Artinya, dalam pandangan ideologi jelas-jelas terorisme ini sangat bertentangan dengan ideologi Pancasila. Sementara dalam pandangan agama, terorisme merupakan bentuk penyelewengan terhadap ajaran agama. Mereka tak segan-segan memanipulasi ayat-ayat jihad menurut perspektifnya sendiri yang amat sesat. Apalagi jikalau terorisme dilakukan oleh lembaga pemerintahan, yang notabene sedari awal disumpah untuk mengabdikan kepada NKRI, tentu ini bisa jadi musuh dalam selimut yang harus kita berantas sampai tuntas.
Melihat begitu berbahayanya terorisme di tubuh lembaga pemerintahan ini, maka dari itu idealnya terorisme agar dapat ditanggulangi secara efektif dan efisien perlu melibatkan multipihak yang setidaknya terdiri dari unsur pemerintah termasuk lembaga pemerintahan, swasta, masyarakat, lembaga swadaya masyarakat dan kelompok peneliti/akademisi.
Mendasari atas hal tersebut maka direkomendasikan agar unsur-unsur para pihak di atas lebih meningkatkan perannya dalam upaya penanggulangan terorisme dan terorisme termasuk di lembaga pemerintahan. Sinergi ini harus kita terus kita upayakan guna membabat terorisme serta memotong mata rantai penyebarannya.

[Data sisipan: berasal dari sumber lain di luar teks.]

## Glycolysis (Embden-Meyerhof pathway), glucose => pyruvate (module M00001, complete in this genome)
Step 1: alpha-D-Glucose => alpha-D-Glucose 6-phosphate. ATP + alpha-D-Glucose <=> ADP + alpha-D-Glucose 6-phosphate (R01786, EC 2.7.1.2). Catalysed by glucokinase: BVC93_04590. Alternatively: Polyphosphate + alpha-D-Glucose <=> Polyphosphate + alpha-D-Glucose 6-phosphate (R02189, EC 2.7.1.63). Catalysed by polyphosphate glucokinase: BVC93_29610.
Step 2: alpha-D-Glucose 6-phosphate <=> D-Fructose 6-phosphate. Reaction R13199 (BVC93_06625), as in step 9 of module M00004.
Step 3: D-Fructose 6-phosphate => D-Fructose 1,6-bisphosphate. ATP + D-Fructose 6-phosphate <=> ADP + D-Fructose 1,6-bisphosphate (R00756, EC 2.7.1.11). Catalysed by ATP-dependent phosphofructokinase / diphosphate-dependent phosphofructokinase: BVC93_00155.
Step 4: D-Fructose 1,6-bisphosphate <=> Glycerone phosphate + D-Glyceraldehyde 3-phosphate (R01068, EC 4.1.2.13). Catalysed by fructose-bisphosphate aldolase, class I: BVC93_25815; fructose-bisphosphate aldolase, class II: BVC93_10960, BVC93_16690, BVC93_23885.
Step 5: Glycerone phosphate <=> D-Glyceraldehyde 3-phosphate. D-Glyceraldehyde 3-phosphate <=> Glycerone phosphate (R01015, EC 5.3.1.1). Catalysed by triosephosphate isomerase (TIM): BVC93_28510.
Step 6: D-Glyceraldehyde 3-phosphate <=> 3-Phospho-D-glyceroyl phosphate. D-Glyceraldehyde 3-phosphate + Orthophosphate + NAD+ <=> 3-Phospho-D-glyceroyl phosphate + NADH + H+ (R01061, EC 1.2.1.12). Catalysed by glyceraldehyde 3-phosphate dehydrogenase (phosphorylating): BVC93_28520.
Step 7: 3-Phospho-D-glyceroyl phosphate <=> 3-Phospho-D-glycerate. ATP + 3-Phospho-D-glycerate <=> ADP + 3-Phospho-D-glyceroyl phosphate (R01512, EC 2.7.2.3). Catalysed by phosphoglycerate kinase: BVC93_28515.
Step 8: 3-Phospho-D-glycerate <=> 2-Phospho-D-glycerate. 2-Phospho-D-glycerate <=> 3-Phospho-D-glycerate (R01518, EC 5.4.2.11). Catalysed by 2,3-bisphosphoglycerate-dependent phosphoglycerate mutase: BVC93_05670.
Step 9: 2-Phospho-D-glycerate <=> Phosphoenolpyruvate. 2-Phospho-D-glycerate <=> Phosphoenolpyruvate + H2O (R00658, EC 4.2.1.11). Catalysed by enolase 1/2/3: BVC93_17245.
Step 10: Phosphoenolpyruvate => Pyruvate. ATP + Pyruvate <=> ADP + Phosphoenolpyruvate (R00200, EC 2.7.1.40). Catalysed by pyruvate kinase: BVC93_27865.

## Formaldehyde assimilation, ribulose monophosphate pathway (module M00345, complete in this genome)
Step 1: D-Ribulose 5-phosphate + Formaldehyde <=> D-arabino-Hex-3-ulose 6-phosphate (R05338, EC 4.1.2.43). Catalysed by 3-hexulose-6-phosphate synthase: BVC93_00500.
Step 2: D-arabino-Hex-3-ulose 6-phosphate <=> D-Fructose 6-phosphate (R05339, EC 5.3.1.27). Catalysed by 6-phospho-3-hexuloisomerase: BVC93_00495, BVC93_26470.
Step 3: D-Fructose 6-phosphate => D-Fructose 1,6-bisphosphate. Reaction R00756 (BVC93_00155), as in step 3 of module M00001.
Step 4: D-Fructose 1,6-bisphosphate <=> D-Glyceraldehyde 3-phosphate. Reaction R01068 (BVC93_25815, BVC93_10960, BVC93_16690, BVC93_23885), as in step 4 of module M00001.

## Glycine cleavage system (module M00621, complete in this genome)
Step 1: Glycine + Lipoylprotein <=> [Protein]-S8-aminomethyldihydrolipoyllysine + CO2 (R03425, EC 1.4.4.2). Catalysed by glycine cleavage system P protein (glycine dehydrogenase): BVC93_26305.
Step 2: [Protein]-S8-aminomethyldihydrolipoyllysine + Tetrahydrofolate <=> Dihydrolipoylprotein + 5,10-Methylenetetrahydrofolate + Ammonia (R04125, EC 2.1.2.10). Catalysed by glycine cleavage system T protein (aminomethyltransferase): BVC93_02810, BVC93_23050.
Step 3: Dihydrolipoylprotein => Lipoylprotein. Dihydrolipoylprotein + NAD+ <=> Lipoylprotein + NADH + H+ (R03815, EC 1.8.1.4). Catalysed by dihydrolipoyl dehydrogenase: BVC93_05820.
Step 4: From the substrate of step 2: Glycine + Tetrahydrofolate => Ammonia + 5,10-Methylenetetrahydrofolate. Glycine + Tetrahydrofolate + NAD+ <=> 5,10-Methylenetetrahydrofolate + Ammonia + CO2 + NADH + H+ (R01221, EC 1.4.1.27). Catalysed by glycine cleavage system P protein (glycine dehydrogenase): BVC93_26305; dihydrolipoyl dehydrogenase: BVC93_05820; glycine cleavage system T protein (aminomethyltransferase): BVC93_02810, BVC93_23050.

## Serine biosynthesis, glycerate-3P => serine (module M00020, complete in this genome)
Step 1: 3-Phospho-D-glycerate => 3-Phosphonooxypyruvate. 3-Phospho-D-glycerate + NAD+ <=> 3-Phosphonooxypyruvate + NADH + H+ (R01513, EC 1.1.1.95). Catalysed by D-3-phosphoglycerate dehydrogenase / 2-oxoglutarate reductase: BVC93_00070.
Step 2: 3-Phosphonooxypyruvate => O-Phospho-L-serine. O-Phospho-L-serine + 2-Oxoglutarate <=> 3-Phosphonooxypyruvate + L-Glutamate (R04173, EC 2.6.1.52). Catalysed by phosphoserine aminotransferase: BVC93_07515.
Step 3: O-Phospho-L-serine => L-Serine. O-Phospho-L-serine + H2O <=> L-Serine + Orthophosphate (R00582, EC 3.1.3.3). Catalysed by phosphoserine phosphatase: BVC93_00380; phosphoserine phosphatase: BVC93_02595.

## Propanoyl-CoA metabolism, propanoyl-CoA => succinyl-CoA (module M00741, complete in this genome)
Step 1: Propanoyl-CoA => (S)-Methylmalonyl-CoA. ATP + Propanoyl-CoA + HCO3- <=> ADP + Orthophosphate + (S)-Methylmalonyl-CoA (R01859, EC 6.4.1.3). Catalysed by acetyl-CoA/propionyl-CoA/long-chain acyl-CoA carboxylase, biotin carboxylase, biotin carboxyl carrier protein: BVC93_02395; acetyl-CoA/propionyl-CoA carboxylase carboxyl transferase subunit: BVC93_22715; propionyl-CoA/long-chain acyl-CoA carboxylase carboxyl transferase subunit: BVC93_02365; acyl-CoA carboxylase epsilon subunit: BVC93_02370.
Step 2: (S)-Methylmalonyl-CoA => (R)-Methylmalonyl-CoA. (R)-Methylmalonyl-CoA <=> (S)-Methylmalonyl-CoA (R02765, EC 5.1.99.1). Catalysed by methylmalonyl-CoA/ethylmalonyl-CoA epimerase: BVC93_19725.
Step 3: (R)-Methylmalonyl-CoA <=> Succinyl-CoA (R00833, EC 5.4.99.2). Catalysed by methylmalonyl-CoA mutase: BVC93_28235, BVC93_28240.

## Phosphate acetyltransferase-acetate kinase pathway, acetyl-CoA => acetate (module M00579, complete in this genome)
Step 1: Acetyl-CoA <=> Acetyl phosphate. Acetyl-CoA + Orthophosphate <=> CoA + Acetyl phosphate (R00230, EC 2.3.1.8). Catalysed by phosphate acetyltransferase: BVC93_16900.
Step 2: Acetyl phosphate <=> Acetate. ATP + Acetate <=> ADP + Acetyl phosphate (R00315, EC 2.7.2.1). Catalysed by acetate kinase: BVC93_16905.

## CAM (Crassulacean acid metabolism), dark (module M00168, complete in this genome)
Step 1: Phosphoenolpyruvate + CO2 => Oxaloacetate. Orthophosphate + Oxaloacetate <=> H2O + Phosphoenolpyruvate + CO2 (R00345, EC 4.1.1.31). Catalysed by phosphoenolpyruvate carboxylase: BVC93_28485.
Step 2: Oxaloacetate <=> (S)-Malate. (S)-Malate + NAD+ <=> Oxaloacetate + NADH + H+ (R00342, EC 1.1.1.37). Catalysed by malate dehydrogenase: BVC93_02405.

## Reductive pentose phosphate cycle (Calvin cycle) (module M00165, partly present)
Step 1: CO2 + D-Ribulose 1,5-bisphosphate => 3-Phospho-D-glycerate. D-Ribulose 1,5-bisphosphate + CO2 + H2O <=> 2 3-Phospho-D-glycerate (R00024, EC 4.1.1.39). Catalysed by ribulose-bisphosphate carboxylase large chain: rbcL (BVC93_25820).
Step 2: 3-Phospho-D-glycerate <=> 3-Phospho-D-glyceroyl phosphate. Reaction R01512 (BVC93_28515), as in step 7 of module M00001.
Step 3: 3-Phospho-D-glyceroyl phosphate <=> D-Glyceraldehyde 3-phosphate. Reaction R01061 (BVC93_28520), as in step 6 of module M00001.
Step 4: D-Glyceraldehyde 3-phosphate <=> Glycerone phosphate. Reaction R01015 (BVC93_28510), as in step 5 of module M00001.
Step 5: D-Glyceraldehyde 3-phosphate + Glycerone phosphate <=> D-Fructose 1,6-bisphosphate. Reaction R01068 (BVC93_25815, BVC93_10960, BVC93_16690, BVC93_23885), as in step 4 of module M00001.
Step 6: D-Fructose 1,6-bisphosphate => D-Fructose 6-phosphate. D-Fructose 1,6-bisphosphate + H2O <=> D-Fructose 6-phosphate + Orthophosphate (R00762, EC 3.1.3.11). Catalysed by fructose-1,6-bisphosphatase I / sedoheptulose-1,7-bisphosphatase: BVC93_25965; fructose-1,6-bisphosphatase II: BVC93_17835.
Step 7: D-Fructose 6-phosphate + D-Glyceraldehyde 3-phosphate <=> D-Erythrose 4-phosphate + D-Xylulose 5-phosphate. Reaction R01067 (BVC93_25795, BVC93_28425), as in step 8 of module M00004.
Step 8: D-Erythrose 4-phosphate + Glycerone phosphate => Sedoheptulose 1,7-bisphosphate. Sedoheptulose 1,7-bisphosphate <=> Glycerone phosphate + D-Erythrose 4-phosphate (R01829, EC 4.1.2.13). Catalysed by fructose-bisphosphate aldolase, class I: BVC93_25815; fructose-bisphosphate aldolase, class II: BVC93_10960, BVC93_16690, BVC93_23885.
Step 9: From the product of step 7: D-Erythrose 4-phosphate + D-Fructose 6-phosphate <=> Sedoheptulose 7-phosphate + D-Glyceraldehyde 3-phosphate. Reaction R08575 (BVC93_28430), as in step 7 of module M00004.
Step 10: From the product of step 8: Sedoheptulose 1,7-bisphosphate => Sedoheptulose 7-phosphate. Sedoheptulose 1,7-bisphosphate + H2O <=> Sedoheptulose 7-phosphate + Orthophosphate (R01845, EC 3.1.3.11, 3.1.3.37). Catalysed by fructose-1,6-bisphosphatase I / sedoheptulose-1,7-bisphosphatase: BVC93_25965.
Step 11: Sedoheptulose 7-phosphate + D-Glyceraldehyde 3-phosphate <=> D-Ribose 5-phosphate + D-Xylulose 5-phosphate. Reaction R01641 (BVC93_25795, BVC93_28425), as in step 6 of module M00004.
Step 12: D-Ribose 5-phosphate <=> D-Ribulose 5-phosphate. Reaction R01056 (BVC93_20645, BVC93_27770), as in step 5 of module M00004.
Step 13: From the product of step 11: D-Xylulose 5-phosphate <=> D-Ribulose 5-phosphate. Reaction R01529 (BVC93_08055, BVC93_25800, BVC93_28640), as in step 4 of module M00004.
Step 14: D-Ribulose 5-phosphate => D-Ribulose 1,5-bisphosphate. Reaction R01523. No gene of this genome is placed on this step.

Kolaborasi multipihak ini penting, mengingat selama ini penanganan terorisme pada umumnya selalu dikaitkan dengan peran lembaga keamanan dan hukum suatu negara seperti kepolisian, militer, pengadilan, dan penjara. Namun demikian dalam beberapa dekade terakhir masyarakat internasional semakin menyadari bahwa terorisme merupakan permasalahan yang kompleks dan membutuhkan pendekatan multidimensi untuk memahami, mencegah, dan menanganinya melalui pelibatan berbagai bidang dan disiplin ilmu termasuk bidang agama, komunikasi dan media massa, humaniora, dan ilmu sosial.
BNPT sebagai leading sector sekaligus institusi negara yang bertugas untuk membabat terorisme tentu perlu juga dukungan, kerjasama dan bantuan dari berbagai pihak eksternal seperti institusi lain, masyarakat, swasta, lembaga swadaya masyarakat dan kelompok media massa. Dengan pelibatan berbagai pihak baik internal lembaga pemerintahan maupun eksternal tersebut diharapkan agar hasil kinerja lebih optimal. Pendekatan partisipatif yang demikian tersebut dalam manajemen penanggulangan terorisme di lembaga pemerintahan.
Dalam pelaksanaannya BNPT menggandeng berkolaborasi dengan aparat keamanan TNI dan Polisi, lembaga pemerintahan mulai dari Pemerintah Daerah hingga Pusat, Kemenag, Kominfo sebagai unsur pemerintah; pelajar, mahasiswa, tokoh masyarakat, tokoh agama, tokoh adat, berbagai lembaga yayasan, dan Komunitas Relawan Bencana sebagai unsur masyarakat; perusahaan vendor seluler, perusahaan teknologi komunikasi sebagai unsur swasta, segenap media massa sebagai unsur media, serta unsur peneliti dan akademisi.
Semua unsur tersebut sangat mendukung kesuksesan pendekatan partisipasi multipihak dalam pemberantasan terorisme di lembaga pemerintahan. Dengan melibatkan berbagai pihak tersebut diharapkan terorisme di lembaga pemerintahan dapat kita berantas sampai tuntas ke akar-akarnya.